What to do: In the entries below, which lines run from the one containing "- PCDH19: IAGP from ClinVar PMID:25741868" to the one containing "- FAM111B: IAGP from ClinVar PMID:25741868"? Copy exactly those lines, ends included, and no others.

Items listed in a dataset:
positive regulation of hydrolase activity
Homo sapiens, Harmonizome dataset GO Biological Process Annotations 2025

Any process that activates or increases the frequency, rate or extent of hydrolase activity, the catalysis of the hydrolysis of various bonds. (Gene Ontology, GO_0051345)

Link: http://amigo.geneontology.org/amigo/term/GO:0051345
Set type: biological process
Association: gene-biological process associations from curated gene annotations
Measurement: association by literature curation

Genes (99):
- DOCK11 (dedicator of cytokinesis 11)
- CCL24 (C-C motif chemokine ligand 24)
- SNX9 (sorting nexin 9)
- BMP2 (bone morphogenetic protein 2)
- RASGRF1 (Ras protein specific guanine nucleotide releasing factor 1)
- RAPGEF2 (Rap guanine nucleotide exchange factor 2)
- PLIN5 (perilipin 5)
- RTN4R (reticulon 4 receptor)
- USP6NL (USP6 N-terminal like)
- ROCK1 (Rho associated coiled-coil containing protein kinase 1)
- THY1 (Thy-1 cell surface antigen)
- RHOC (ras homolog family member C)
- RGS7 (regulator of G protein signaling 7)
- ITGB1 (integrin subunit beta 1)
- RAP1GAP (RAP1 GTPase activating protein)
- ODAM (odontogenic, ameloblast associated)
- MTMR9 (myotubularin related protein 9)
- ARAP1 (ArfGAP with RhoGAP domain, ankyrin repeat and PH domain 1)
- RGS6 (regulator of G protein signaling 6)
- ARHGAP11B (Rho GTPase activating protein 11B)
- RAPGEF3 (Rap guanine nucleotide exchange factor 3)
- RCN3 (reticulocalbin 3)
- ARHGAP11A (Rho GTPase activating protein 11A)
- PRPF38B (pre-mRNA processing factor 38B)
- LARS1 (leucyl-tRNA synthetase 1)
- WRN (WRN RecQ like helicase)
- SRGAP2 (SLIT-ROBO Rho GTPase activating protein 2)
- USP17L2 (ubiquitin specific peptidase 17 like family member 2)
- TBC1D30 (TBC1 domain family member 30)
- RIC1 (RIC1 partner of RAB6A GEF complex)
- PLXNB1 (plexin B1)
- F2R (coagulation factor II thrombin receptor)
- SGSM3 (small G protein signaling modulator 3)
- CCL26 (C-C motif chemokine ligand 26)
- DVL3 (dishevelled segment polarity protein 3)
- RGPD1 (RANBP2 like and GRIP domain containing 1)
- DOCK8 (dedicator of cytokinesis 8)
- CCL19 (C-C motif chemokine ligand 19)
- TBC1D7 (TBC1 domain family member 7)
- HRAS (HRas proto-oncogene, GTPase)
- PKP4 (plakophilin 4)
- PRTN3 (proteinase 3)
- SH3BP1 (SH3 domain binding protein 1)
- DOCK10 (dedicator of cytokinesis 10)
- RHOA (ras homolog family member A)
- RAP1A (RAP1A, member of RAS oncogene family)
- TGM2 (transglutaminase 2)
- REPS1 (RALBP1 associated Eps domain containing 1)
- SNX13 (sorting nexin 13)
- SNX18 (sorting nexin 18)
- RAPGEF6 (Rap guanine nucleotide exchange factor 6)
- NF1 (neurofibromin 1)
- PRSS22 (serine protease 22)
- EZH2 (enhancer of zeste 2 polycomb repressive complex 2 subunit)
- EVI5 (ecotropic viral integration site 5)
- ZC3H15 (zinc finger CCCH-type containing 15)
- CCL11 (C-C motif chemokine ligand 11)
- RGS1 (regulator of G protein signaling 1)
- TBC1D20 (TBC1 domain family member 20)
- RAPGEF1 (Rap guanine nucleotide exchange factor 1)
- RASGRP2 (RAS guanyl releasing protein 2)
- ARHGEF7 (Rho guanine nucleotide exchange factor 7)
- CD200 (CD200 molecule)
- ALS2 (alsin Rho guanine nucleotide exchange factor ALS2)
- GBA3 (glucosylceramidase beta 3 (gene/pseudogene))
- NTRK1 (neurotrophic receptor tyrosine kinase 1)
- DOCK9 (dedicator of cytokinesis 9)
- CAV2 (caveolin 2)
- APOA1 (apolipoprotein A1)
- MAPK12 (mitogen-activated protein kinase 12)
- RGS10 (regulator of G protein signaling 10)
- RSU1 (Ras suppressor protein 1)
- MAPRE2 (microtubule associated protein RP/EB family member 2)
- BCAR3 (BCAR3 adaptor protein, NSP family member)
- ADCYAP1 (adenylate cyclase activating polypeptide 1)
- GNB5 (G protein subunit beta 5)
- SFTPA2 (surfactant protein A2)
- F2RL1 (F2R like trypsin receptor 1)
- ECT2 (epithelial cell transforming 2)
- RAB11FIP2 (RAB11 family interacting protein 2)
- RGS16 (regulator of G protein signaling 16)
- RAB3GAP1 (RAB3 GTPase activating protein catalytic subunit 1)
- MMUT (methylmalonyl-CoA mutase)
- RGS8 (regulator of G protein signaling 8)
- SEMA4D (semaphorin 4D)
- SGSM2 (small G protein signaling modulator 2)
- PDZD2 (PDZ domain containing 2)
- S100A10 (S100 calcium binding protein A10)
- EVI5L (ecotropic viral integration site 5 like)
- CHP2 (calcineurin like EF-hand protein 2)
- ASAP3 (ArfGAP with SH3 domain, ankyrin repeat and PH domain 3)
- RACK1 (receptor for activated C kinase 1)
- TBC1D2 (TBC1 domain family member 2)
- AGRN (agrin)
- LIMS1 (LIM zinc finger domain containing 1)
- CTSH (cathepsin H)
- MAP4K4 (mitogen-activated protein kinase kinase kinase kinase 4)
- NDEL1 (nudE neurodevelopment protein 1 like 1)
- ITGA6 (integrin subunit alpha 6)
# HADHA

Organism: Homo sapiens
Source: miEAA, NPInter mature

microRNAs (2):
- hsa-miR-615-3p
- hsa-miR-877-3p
...
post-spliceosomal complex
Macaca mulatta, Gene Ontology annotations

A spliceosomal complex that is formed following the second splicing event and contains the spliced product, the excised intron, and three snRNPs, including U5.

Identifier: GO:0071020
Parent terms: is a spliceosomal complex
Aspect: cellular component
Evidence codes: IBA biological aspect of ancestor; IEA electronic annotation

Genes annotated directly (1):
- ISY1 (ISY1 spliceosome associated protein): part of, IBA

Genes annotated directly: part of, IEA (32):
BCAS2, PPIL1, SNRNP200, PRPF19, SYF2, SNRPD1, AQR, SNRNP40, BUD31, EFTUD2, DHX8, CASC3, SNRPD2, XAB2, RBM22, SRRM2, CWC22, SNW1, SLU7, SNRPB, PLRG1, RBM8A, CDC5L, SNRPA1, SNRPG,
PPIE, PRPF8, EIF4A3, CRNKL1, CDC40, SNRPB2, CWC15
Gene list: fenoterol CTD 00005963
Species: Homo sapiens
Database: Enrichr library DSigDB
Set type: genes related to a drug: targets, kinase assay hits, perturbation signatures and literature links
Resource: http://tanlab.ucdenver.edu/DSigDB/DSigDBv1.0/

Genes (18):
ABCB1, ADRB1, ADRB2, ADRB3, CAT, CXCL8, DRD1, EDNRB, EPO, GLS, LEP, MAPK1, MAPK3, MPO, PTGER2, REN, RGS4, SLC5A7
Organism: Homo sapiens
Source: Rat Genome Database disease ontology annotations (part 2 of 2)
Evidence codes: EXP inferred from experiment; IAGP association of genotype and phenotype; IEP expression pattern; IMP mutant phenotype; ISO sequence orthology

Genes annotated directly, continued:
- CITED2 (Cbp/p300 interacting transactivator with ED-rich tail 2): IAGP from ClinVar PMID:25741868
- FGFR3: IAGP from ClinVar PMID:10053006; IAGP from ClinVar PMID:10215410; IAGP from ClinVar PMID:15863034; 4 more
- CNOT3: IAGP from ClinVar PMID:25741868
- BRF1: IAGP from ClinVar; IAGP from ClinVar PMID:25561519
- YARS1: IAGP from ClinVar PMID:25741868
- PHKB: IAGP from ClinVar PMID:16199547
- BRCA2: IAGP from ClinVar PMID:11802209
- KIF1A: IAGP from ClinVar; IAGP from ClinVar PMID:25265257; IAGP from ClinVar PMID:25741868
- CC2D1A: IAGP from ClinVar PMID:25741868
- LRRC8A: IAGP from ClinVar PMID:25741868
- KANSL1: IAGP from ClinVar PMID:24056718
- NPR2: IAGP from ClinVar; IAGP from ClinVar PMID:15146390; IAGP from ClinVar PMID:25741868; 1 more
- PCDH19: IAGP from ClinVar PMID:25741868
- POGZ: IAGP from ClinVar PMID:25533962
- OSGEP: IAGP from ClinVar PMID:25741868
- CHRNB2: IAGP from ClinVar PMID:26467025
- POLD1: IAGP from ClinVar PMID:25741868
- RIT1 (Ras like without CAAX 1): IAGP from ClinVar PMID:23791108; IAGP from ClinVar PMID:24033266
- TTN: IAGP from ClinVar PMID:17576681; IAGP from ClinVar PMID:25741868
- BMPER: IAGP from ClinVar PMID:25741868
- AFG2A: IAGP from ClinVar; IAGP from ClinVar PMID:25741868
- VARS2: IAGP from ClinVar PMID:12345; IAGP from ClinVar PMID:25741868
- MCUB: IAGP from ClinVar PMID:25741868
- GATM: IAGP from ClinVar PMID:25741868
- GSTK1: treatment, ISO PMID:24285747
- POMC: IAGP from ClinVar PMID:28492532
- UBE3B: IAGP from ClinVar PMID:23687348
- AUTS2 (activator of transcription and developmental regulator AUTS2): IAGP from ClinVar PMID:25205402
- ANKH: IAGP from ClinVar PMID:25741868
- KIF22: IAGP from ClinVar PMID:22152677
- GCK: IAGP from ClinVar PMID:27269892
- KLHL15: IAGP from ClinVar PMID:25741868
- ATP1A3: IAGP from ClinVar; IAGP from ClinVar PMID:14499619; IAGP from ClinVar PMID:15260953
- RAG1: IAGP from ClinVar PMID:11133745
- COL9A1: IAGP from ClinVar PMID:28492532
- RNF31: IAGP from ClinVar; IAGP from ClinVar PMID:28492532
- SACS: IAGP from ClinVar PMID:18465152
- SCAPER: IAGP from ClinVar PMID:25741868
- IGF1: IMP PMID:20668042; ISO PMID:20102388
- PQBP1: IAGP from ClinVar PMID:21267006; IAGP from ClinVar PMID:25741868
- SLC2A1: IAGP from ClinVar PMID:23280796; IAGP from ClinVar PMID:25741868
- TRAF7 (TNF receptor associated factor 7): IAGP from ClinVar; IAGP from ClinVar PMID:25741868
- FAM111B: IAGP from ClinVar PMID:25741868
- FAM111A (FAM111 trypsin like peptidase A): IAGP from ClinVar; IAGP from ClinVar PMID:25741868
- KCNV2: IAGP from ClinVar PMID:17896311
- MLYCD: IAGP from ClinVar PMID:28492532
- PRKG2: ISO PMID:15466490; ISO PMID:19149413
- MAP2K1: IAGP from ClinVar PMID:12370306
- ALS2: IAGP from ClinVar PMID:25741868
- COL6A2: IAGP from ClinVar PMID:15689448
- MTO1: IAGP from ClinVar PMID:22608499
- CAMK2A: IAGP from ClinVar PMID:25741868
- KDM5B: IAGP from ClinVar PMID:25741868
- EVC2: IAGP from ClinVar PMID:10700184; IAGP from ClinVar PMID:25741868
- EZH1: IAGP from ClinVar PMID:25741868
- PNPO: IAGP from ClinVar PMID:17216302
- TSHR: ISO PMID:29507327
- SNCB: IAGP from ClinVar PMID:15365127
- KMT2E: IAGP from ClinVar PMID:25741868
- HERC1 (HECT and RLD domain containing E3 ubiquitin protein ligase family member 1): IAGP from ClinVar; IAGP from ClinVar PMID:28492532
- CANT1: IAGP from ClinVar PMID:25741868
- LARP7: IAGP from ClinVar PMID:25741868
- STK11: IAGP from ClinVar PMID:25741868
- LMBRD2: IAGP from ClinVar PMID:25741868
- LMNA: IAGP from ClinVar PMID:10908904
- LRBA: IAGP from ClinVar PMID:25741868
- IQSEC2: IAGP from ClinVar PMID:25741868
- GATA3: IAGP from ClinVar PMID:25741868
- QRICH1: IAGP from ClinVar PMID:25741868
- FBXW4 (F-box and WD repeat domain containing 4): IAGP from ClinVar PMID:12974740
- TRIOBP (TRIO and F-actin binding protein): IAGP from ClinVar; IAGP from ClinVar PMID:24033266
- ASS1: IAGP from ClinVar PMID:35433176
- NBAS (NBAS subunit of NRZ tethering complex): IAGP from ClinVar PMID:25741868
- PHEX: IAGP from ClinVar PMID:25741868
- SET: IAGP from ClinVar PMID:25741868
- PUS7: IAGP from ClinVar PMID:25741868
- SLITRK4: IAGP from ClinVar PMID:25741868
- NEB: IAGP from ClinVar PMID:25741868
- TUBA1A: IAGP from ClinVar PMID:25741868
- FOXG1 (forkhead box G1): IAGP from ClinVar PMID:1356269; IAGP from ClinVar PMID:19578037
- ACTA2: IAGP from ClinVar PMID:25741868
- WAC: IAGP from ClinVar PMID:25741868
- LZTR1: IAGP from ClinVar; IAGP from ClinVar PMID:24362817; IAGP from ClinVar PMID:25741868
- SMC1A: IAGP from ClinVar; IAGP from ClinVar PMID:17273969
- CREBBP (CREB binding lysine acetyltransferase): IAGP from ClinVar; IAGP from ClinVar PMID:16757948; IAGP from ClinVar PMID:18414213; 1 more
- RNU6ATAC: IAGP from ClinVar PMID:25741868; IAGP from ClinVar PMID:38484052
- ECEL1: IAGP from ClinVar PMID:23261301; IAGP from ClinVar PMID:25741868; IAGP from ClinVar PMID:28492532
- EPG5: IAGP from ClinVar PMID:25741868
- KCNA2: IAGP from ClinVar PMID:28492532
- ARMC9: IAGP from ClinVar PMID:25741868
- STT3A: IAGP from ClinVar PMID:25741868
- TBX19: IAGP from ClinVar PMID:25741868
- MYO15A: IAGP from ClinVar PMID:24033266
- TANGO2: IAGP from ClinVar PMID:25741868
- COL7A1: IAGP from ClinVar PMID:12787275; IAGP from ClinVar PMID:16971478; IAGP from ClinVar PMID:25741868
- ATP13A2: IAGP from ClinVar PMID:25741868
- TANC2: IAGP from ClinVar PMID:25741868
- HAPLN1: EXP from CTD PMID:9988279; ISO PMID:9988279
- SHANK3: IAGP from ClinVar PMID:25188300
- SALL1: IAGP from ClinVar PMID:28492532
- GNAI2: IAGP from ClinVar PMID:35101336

Your response:
- PCDH19: IAGP from ClinVar PMID:25741868
- POGZ: IAGP from ClinVar PMID:25533962
- OSGEP: IAGP from ClinVar PMID:25741868
- CHRNB2: IAGP from ClinVar PMID:26467025
- POLD1: IAGP from ClinVar PMID:25741868
- RIT1 (Ras like without CAAX 1): IAGP from ClinVar PMID:23791108; IAGP from ClinVar PMID:24033266
- TTN: IAGP from ClinVar PMID:17576681; IAGP from ClinVar PMID:25741868
- BMPER: IAGP from ClinVar PMID:25741868
- AFG2A: IAGP from ClinVar; IAGP from ClinVar PMID:25741868
- VARS2: IAGP from ClinVar PMID:12345; IAGP from ClinVar PMID:25741868
- MCUB: IAGP from ClinVar PMID:25741868
- GATM: IAGP from ClinVar PMID:25741868
- GSTK1: treatment, ISO PMID:24285747
- POMC: IAGP from ClinVar PMID:28492532
- UBE3B: IAGP from ClinVar PMID:23687348
- AUTS2 (activator of transcription and developmental regulator AUTS2): IAGP from ClinVar PMID:25205402
- ANKH: IAGP from ClinVar PMID:25741868
- KIF22: IAGP from ClinVar PMID:22152677
- GCK: IAGP from ClinVar PMID:27269892
- KLHL15: IAGP from ClinVar PMID:25741868
- ATP1A3: IAGP from ClinVar; IAGP from ClinVar PMID:14499619; IAGP from ClinVar PMID:15260953
- RAG1: IAGP from ClinVar PMID:11133745
- COL9A1: IAGP from ClinVar PMID:28492532
- RNF31: IAGP from ClinVar; IAGP from ClinVar PMID:28492532
- SACS: IAGP from ClinVar PMID:18465152
- SCAPER: IAGP from ClinVar PMID:25741868
- IGF1: IMP PMID:20668042; ISO PMID:20102388
- PQBP1: IAGP from ClinVar PMID:21267006; IAGP from ClinVar PMID:25741868
- SLC2A1: IAGP from ClinVar PMID:23280796; IAGP from ClinVar PMID:25741868
- TRAF7 (TNF receptor associated factor 7): IAGP from ClinVar; IAGP from ClinVar PMID:25741868
- FAM111B: IAGP from ClinVar PMID:25741868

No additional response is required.